- _Exercise description_:
Beneath this line are the data; copy exactly the part of them that opens with the line containing "6. Isocitrate lyase (ICL), EC 4.1.3.1" and closes with the line containing "Genes: 1064537.3.2383.peg", and only that part.

*** Opening Exercise materials ***

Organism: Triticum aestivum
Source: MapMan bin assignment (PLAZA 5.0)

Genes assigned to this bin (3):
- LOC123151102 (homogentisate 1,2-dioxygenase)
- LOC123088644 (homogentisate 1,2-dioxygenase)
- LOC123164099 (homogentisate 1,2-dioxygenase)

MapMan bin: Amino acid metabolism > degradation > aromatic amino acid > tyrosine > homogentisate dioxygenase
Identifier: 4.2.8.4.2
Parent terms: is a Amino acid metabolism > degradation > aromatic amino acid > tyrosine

*** Closing Exercise materials ***
*** Opening Exercise materials ***

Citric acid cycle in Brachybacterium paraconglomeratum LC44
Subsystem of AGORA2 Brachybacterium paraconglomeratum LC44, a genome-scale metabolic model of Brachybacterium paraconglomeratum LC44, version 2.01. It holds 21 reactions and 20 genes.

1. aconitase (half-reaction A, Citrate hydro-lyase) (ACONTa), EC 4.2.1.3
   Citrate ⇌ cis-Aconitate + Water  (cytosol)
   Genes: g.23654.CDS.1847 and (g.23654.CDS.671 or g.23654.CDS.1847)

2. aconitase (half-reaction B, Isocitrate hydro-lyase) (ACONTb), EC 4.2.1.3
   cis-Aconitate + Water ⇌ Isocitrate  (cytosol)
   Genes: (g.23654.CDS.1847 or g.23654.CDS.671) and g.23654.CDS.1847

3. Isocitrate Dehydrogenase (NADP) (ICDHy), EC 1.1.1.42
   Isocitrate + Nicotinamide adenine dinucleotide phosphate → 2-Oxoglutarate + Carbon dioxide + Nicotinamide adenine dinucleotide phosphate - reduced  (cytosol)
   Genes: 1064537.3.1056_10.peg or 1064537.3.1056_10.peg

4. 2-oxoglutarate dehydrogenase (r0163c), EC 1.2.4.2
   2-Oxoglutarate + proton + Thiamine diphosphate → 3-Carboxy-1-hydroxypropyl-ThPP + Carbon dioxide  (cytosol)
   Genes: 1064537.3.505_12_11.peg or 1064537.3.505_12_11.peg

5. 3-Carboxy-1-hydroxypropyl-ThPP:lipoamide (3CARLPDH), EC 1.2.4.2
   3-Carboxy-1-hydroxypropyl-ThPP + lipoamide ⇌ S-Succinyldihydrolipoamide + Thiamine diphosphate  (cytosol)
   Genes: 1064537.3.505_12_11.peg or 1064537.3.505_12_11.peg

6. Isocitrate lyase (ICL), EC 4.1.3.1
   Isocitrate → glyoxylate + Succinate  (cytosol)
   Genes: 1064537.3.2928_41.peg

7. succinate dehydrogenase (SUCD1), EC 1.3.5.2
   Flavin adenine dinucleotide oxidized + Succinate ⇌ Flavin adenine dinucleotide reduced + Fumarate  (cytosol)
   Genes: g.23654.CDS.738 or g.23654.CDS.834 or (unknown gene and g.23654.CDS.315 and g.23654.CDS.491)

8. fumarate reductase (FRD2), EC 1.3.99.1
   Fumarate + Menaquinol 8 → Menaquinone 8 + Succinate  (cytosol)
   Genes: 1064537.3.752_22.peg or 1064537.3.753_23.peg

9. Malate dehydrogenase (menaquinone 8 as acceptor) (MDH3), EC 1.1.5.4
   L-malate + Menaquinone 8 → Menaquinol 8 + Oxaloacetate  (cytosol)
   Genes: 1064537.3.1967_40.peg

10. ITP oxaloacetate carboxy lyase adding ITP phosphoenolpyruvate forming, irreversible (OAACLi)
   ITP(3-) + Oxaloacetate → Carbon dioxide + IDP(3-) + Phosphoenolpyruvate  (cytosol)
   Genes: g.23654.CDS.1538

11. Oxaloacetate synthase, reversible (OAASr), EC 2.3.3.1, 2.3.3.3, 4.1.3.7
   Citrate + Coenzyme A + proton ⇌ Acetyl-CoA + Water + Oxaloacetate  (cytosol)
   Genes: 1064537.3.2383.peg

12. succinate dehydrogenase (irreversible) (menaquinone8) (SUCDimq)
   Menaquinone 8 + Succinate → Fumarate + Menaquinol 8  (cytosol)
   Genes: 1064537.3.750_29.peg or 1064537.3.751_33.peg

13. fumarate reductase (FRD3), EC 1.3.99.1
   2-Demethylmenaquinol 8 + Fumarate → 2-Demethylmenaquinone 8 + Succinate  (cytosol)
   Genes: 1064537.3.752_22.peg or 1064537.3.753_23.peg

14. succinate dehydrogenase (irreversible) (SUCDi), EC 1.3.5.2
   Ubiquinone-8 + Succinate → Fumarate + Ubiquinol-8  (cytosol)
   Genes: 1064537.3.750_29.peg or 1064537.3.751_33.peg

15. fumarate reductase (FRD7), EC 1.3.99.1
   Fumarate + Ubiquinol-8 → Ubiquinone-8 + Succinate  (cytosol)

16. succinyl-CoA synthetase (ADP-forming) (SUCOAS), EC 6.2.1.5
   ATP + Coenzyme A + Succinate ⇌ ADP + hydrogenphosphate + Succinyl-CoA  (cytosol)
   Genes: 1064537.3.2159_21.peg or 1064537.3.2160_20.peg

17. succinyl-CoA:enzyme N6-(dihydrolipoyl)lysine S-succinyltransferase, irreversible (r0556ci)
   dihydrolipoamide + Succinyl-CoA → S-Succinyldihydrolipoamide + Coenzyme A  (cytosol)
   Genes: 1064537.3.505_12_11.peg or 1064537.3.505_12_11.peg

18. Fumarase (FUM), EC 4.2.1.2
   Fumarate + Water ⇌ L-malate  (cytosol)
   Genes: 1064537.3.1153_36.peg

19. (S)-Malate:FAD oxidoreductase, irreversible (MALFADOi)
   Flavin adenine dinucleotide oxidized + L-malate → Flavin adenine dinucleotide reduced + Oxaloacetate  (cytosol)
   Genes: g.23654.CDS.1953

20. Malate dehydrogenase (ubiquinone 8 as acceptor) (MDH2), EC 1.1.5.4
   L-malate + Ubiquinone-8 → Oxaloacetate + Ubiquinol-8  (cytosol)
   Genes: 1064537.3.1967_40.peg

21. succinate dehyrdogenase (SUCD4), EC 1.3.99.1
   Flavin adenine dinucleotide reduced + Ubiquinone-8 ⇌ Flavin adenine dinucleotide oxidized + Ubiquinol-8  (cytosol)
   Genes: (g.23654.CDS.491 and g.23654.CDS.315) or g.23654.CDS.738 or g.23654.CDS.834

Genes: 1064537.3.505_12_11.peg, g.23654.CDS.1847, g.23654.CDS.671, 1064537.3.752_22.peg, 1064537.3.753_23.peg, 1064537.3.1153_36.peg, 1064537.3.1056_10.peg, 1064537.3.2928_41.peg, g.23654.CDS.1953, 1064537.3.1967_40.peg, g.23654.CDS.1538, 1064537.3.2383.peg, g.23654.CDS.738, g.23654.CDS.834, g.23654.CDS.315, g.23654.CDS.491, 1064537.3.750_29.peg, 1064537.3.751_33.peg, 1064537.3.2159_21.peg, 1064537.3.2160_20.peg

*** Closing Exercise materials ***

- _Exercise solution_:
6. Isocitrate lyase (ICL), EC 4.1.3.1
   Isocitrate → glyoxylate + Succinate  (cytosol)
   Genes: 1064537.3.2928_41.peg

7. succinate dehydrogenase (SUCD1), EC 1.3.5.2
   Flavin adenine dinucleotide oxidized + Succinate ⇌ Flavin adenine dinucleotide reduced + Fumarate  (cytosol)
   Genes: g.23654.CDS.738 or g.23654.CDS.834 or (unknown gene and g.23654.CDS.315 and g.23654.CDS.491)

8. fumarate reductase (FRD2), EC 1.3.99.1
   Fumarate + Menaquinol 8 → Menaquinone 8 + Succinate  (cytosol)
   Genes: 1064537.3.752_22.peg or 1064537.3.753_23.peg

9. Malate dehydrogenase (menaquinone 8 as acceptor) (MDH3), EC 1.1.5.4
   L-malate + Menaquinone 8 → Menaquinol 8 + Oxaloacetate  (cytosol)
   Genes: 1064537.3.1967_40.peg

10. ITP oxaloacetate carboxy lyase adding ITP phosphoenolpyruvate forming, irreversible (OAACLi)
   ITP(3-) + Oxaloacetate → Carbon dioxide + IDP(3-) + Phosphoenolpyruvate  (cytosol)
   Genes: g.23654.CDS.1538

11. Oxaloacetate synthase, reversible (OAASr), EC 2.3.3.1, 2.3.3.3, 4.1.3.7
   Citrate + Coenzyme A + proton ⇌ Acetyl-CoA + Water + Oxaloacetate  (cytosol)
   Genes: 1064537.3.2383.peg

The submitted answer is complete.